▸ **What to work on**: Repeat exactly the lines from the start of the records below through the line that contains "Column: jciinsight-10-179771-s169.pdf-0-Marker", including both.

▸ **Supplied data**:
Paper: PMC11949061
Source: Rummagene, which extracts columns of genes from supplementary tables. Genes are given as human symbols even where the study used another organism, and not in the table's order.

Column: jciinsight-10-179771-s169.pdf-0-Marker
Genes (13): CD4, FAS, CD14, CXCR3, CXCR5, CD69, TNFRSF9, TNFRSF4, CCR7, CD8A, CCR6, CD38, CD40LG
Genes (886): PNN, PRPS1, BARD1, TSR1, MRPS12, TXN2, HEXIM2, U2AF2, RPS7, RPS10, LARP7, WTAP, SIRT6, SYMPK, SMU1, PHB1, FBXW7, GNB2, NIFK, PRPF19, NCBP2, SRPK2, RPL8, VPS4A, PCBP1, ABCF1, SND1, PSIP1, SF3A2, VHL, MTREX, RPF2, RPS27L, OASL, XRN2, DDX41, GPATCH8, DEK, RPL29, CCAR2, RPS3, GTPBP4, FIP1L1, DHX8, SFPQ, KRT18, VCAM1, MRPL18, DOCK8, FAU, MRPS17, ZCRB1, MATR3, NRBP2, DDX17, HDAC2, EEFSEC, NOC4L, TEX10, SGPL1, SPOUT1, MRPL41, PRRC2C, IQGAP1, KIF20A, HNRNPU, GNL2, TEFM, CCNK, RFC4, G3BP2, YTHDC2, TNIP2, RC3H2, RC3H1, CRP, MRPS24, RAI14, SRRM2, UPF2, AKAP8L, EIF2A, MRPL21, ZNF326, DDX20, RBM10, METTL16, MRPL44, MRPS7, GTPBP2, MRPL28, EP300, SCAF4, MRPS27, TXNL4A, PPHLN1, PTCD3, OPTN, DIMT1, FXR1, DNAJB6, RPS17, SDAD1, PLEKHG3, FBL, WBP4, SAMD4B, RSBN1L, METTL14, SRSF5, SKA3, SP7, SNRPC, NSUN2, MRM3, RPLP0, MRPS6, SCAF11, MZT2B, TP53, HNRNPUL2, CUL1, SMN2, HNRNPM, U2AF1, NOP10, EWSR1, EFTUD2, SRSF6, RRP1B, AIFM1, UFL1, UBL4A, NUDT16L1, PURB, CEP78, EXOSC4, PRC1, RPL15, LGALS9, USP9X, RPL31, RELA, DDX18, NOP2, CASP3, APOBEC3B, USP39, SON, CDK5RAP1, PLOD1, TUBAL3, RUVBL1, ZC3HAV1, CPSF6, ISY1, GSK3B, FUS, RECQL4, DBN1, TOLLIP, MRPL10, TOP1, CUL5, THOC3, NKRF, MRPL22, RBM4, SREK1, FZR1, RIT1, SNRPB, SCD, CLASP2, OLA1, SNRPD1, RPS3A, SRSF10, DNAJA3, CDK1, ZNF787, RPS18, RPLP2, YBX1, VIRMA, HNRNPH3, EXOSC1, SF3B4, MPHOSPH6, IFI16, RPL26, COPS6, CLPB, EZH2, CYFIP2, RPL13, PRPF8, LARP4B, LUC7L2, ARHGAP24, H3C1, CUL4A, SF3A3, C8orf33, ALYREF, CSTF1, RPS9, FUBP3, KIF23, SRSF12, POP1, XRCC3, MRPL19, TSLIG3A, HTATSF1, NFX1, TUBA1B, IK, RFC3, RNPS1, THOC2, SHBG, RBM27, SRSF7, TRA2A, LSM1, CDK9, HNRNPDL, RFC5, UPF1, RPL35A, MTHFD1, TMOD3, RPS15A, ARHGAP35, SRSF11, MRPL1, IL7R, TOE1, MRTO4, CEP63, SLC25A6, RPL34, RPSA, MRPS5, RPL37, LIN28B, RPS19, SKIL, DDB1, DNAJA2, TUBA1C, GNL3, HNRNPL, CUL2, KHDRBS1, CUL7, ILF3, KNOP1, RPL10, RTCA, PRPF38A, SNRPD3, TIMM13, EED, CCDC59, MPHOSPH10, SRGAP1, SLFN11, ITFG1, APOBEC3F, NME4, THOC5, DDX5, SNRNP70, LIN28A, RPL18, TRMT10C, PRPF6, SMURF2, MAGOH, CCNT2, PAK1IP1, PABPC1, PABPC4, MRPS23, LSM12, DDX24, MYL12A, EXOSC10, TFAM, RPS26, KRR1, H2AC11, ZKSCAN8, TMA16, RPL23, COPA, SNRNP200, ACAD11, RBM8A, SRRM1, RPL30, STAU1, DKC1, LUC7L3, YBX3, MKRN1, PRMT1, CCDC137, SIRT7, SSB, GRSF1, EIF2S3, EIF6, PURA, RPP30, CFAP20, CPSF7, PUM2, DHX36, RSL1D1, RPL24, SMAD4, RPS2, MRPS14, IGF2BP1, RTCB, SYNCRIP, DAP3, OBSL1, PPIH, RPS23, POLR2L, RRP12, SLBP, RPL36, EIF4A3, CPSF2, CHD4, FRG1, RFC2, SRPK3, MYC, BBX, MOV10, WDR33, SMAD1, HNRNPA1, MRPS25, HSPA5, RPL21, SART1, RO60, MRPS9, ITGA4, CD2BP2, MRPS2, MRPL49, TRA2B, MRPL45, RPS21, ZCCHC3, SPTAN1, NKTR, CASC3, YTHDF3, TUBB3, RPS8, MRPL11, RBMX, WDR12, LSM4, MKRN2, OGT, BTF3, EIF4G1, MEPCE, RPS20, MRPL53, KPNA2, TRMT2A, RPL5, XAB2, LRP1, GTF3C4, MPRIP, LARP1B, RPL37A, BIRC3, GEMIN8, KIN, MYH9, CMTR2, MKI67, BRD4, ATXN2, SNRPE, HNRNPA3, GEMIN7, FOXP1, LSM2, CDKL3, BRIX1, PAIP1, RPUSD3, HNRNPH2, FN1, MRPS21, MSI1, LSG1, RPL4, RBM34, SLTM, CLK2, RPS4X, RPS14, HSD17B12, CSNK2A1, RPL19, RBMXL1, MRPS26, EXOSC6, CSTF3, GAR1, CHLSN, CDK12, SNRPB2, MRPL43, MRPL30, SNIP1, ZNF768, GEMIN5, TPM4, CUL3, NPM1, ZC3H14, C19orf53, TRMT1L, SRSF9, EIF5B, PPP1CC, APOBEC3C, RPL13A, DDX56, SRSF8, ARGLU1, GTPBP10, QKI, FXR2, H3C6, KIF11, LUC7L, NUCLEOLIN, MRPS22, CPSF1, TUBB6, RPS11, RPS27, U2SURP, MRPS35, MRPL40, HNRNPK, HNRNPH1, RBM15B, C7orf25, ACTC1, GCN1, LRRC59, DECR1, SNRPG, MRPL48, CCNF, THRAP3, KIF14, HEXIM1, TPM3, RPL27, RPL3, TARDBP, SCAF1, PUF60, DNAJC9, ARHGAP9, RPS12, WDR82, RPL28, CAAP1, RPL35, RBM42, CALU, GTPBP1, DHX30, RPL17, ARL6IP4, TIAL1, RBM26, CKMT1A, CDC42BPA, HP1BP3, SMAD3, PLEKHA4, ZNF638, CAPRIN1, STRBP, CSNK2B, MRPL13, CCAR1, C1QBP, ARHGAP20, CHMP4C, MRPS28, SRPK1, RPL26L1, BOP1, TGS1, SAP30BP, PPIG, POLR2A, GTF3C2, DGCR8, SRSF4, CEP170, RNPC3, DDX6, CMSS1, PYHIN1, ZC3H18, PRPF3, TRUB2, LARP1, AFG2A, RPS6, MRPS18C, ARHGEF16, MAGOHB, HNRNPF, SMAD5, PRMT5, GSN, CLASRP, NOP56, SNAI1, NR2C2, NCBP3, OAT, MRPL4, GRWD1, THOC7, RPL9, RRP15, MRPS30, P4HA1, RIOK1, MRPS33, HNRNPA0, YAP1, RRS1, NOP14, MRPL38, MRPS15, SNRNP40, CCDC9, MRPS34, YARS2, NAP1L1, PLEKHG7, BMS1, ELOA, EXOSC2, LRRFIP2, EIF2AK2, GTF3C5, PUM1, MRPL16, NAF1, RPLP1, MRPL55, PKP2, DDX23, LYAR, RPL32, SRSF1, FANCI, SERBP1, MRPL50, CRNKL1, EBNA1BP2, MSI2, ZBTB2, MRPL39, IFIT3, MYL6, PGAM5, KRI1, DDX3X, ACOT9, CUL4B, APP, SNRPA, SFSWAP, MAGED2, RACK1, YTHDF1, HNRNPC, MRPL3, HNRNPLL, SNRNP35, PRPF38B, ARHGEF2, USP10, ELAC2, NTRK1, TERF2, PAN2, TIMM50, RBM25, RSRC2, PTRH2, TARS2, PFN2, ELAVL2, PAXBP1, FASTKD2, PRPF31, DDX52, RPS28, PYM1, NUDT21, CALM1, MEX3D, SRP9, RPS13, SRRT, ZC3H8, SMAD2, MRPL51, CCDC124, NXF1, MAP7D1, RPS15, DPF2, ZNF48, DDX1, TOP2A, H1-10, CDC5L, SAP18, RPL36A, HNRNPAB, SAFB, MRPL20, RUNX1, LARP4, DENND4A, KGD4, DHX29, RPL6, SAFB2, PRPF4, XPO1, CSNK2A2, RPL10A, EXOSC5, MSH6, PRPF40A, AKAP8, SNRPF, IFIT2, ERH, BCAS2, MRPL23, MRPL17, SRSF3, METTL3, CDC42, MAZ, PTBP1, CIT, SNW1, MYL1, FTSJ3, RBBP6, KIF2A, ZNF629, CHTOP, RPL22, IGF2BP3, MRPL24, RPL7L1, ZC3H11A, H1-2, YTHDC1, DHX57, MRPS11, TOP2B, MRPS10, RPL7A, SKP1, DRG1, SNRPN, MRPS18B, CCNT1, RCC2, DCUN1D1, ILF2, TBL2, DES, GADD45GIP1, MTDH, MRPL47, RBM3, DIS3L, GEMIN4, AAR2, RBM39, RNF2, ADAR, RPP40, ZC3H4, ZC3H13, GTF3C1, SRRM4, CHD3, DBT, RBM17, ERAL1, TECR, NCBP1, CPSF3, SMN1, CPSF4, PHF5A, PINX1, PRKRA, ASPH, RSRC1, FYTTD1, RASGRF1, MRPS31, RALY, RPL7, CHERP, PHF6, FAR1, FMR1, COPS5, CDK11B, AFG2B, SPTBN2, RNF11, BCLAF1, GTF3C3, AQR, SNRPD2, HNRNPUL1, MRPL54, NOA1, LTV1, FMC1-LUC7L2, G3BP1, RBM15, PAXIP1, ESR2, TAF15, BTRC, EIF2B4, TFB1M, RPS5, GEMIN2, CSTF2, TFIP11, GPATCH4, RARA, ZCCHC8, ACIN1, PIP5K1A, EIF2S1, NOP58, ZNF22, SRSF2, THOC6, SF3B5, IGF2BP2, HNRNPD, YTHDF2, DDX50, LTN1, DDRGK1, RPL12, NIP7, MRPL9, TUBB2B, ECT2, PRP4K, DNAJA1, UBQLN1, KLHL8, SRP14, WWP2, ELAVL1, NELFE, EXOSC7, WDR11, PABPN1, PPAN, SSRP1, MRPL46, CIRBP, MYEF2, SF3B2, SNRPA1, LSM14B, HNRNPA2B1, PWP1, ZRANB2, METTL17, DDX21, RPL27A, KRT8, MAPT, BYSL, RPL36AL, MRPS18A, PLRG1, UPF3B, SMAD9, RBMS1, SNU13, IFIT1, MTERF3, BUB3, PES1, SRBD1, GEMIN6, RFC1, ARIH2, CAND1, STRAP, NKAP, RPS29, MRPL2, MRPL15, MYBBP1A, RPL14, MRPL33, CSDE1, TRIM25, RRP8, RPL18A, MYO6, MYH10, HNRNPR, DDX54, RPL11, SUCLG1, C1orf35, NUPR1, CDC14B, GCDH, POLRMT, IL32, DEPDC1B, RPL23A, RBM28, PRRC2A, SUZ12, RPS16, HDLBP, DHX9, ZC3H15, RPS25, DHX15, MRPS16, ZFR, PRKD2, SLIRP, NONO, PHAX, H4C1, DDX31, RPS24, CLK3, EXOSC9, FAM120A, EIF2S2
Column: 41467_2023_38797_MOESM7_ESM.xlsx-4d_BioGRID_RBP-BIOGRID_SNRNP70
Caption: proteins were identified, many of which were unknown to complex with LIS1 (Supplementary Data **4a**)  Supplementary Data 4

▸ **Answer**:
Paper: PMC11949061
Source: Rummagene, which extracts columns of genes from supplementary tables. Genes are given as human symbols even where the study used another organism, and not in the table's order.

Column: jciinsight-10-179771-s169.pdf-0-Marker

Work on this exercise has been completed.